C’est un effort considérable qui est ainsi fait au service de la préparation de notre avenir, de celui de notre jeunesse au travers de notre enseignement supérieur, mais aussi de celui du pays tout entier, qui se nourrit des progrès de la recherche et de leur diffusion rapide, par l’enseignement et l’innovation.

C’est également un budget stratégique, qui finance l’effort de la Nation en matière spatiale et contribue ainsi au rayonnement international de notre pays.

Nos concitoyens sont sensibles à cet effort et aux défis posés par la recherche scientifique. L’aventure scientifique continue de susciter leur intérêt, que ce soit dans le domaine spatial ou, plus récemment, dans les domaines de l’informatique ou de l’intelligence artificielle.

Mesdames, messieurs les sénateurs, j’évoquerai tout d’abord nos priorités budgétaires en matière de recherche. Elles sont simples. Nos universités et nos organismes ont besoin de visibilité pour déployer leur stratégie et entrer dans la compétition internationale.

Nous devons permettre à nos laboratoires de se projeter dans un temps long et dans un monde de plus en plus concurrentiel. C’est pourquoi nous avons choisi d’augmenter de plus de 500 millions d’euros les crédits consacrés à la recherche, ce qui, dans la période de tension budgétaire dont vous n’ignorez rien, est considérable – je sais, au regard de vos déclarations, à quel point vous y êtes sensibles.

Par ailleurs, nous voulons redonner de l’oxygène à nos chercheurs, qui souffrent depuis des années de financements insuffisants et des querelles doctrinaires opposant les partisans de la recherche sur projets et les défenseurs du financement récurrent. À ce débat, j’ai souhaité apporter une réponse claire : nous avons besoin des deux !

Une recherche financée intégralement sur projets serait perpétuellement fragile et soumise à tous les aléas de la conjoncture économique et scientifique ; des laboratoires financés sur des seuls crédits de base ne pourraient permettre l’émergence des idées neuves. Nous aurons l’occasion d’y revenir lors de l’examen de l’amendement de M. Ouzoulias.

Sans préempter cette discussion, ma volonté, ainsi que celle du Gouvernement, est de financer ce qui fonctionne, donc de réaffirmer le soutien à la recherche dans son ensemble, 140 millions d’euros supplémentaires étant alloués à l’ANR.

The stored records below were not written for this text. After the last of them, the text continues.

CP076683 (sDiegoMart/coralme): Glutamate metabolism
Organism: an organism or community that the file does not name
6 reactions and 6 genes.
The model file names no subsystems; reactions are grouped by the subsystem or pathway that their identifiers have in BiGG, VMH, KEGG or MetaCyc.

1. Glutamine synthetase (GLNS), EC 6.3.1.2
   ATP + L-Glutamate + Ammonium → ADP + Phosphate + H+ + L-Glutamine  (cytosol)
   Genes: G_PA14_67600
   Rhea 16169, 16170; KEGG R00253; MetaNetX MNXR100024

2. Glutaminase (GLUN), EC 1.4.1.13, 1.4.7.1, 3.5.1.2, 3.5.1.38, 4.3.3.6, 6.3.4.2, 6.3.5.2, 6.3.5.4, 6.3.5.5
   H2O + L-Glutamine → L-Glutamate + Ammonium  (cytosol)
   Genes: G_PA14_43320
   Rhea 15889, 15890; KEGG R00256; MetaNetX MNXR100030

3. Glutamate Decarboxylase (GLUDC), EC 4.1.1.15, 4.1.1.19
   L-Glutamate + H+ → CO2 + 4-Aminobutanoate  (cytosol)
   Genes: G_PA14_63990
   Rhea 17785, 17786; KEGG R00261; MetaNetX MNXR95942

4. Glutamate dehydrogenase  NAD (GLUDxi), EC 1.4.1.2, 1.4.1.3, 1.4.1.4
   L-Glutamate + H2O + Nicotinamide adenine dinucleotide → Ammonium + H+ + Nicotinamide adenine dinucleotide - reduced + 2-Oxoglutarate  (cytosol)
   Genes: G_PA14_24445
   Rhea 15133, 15134; KEGG R00243; MetaNetX MNXR100085

5. Glutamate synthase  NADH2 (GLUSx), EC 1.4.1.14, 1.4.1.13
   H+ + Nicotinamide adenine dinucleotide - reduced + 2-Oxoglutarate + L-Glutamine → 2 L-Glutamate + Nicotinamide adenine dinucleotide  (cytosol)
   Genes: G_PA14_66560 and G_PA14_66570
   Rhea 13753, 13754; KEGG R00093; MetaNetX MNXR100289

6. Glutamate synthase (NADPH) (GLUSy), EC 1.4.1.13, 1.4.1.14
   H+ + Nicotinamide adenine dinucleotide phosphate - reduced + 2-Oxoglutarate + L-Glutamine → 2 L-Glutamate + Nicotinamide adenine dinucleotide phosphate  (cytosol)
   Genes: G_PA14_66560 and G_PA14_66570
   Rhea 15501, 15502; KEGG R00114; MetaNetX MNXR100291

Le budget de l’ANR sera ainsi porté à 750 millions d’euros. Et, afin d’améliorer le taux de sélection des appels à projets, sa capacité d’engagements sera portée à 706 millions d’euros, afin d’amorcer le retour vers un taux de sélectivité qui ne sera plus totalement contre-productif.

Par ailleurs, les instituts Carnot verront leurs crédits augmenter de 5 millions d’euros ; ils ont fait la preuve de leur efficacité pour établir des partenariats performants, équilibrés et fluides avec le monde économique. J’ai eu l’occasion de le dire à de nombreuses reprises : c’est un modèle de financement de la recherche intéressant, qui mériterait d’être diffusé.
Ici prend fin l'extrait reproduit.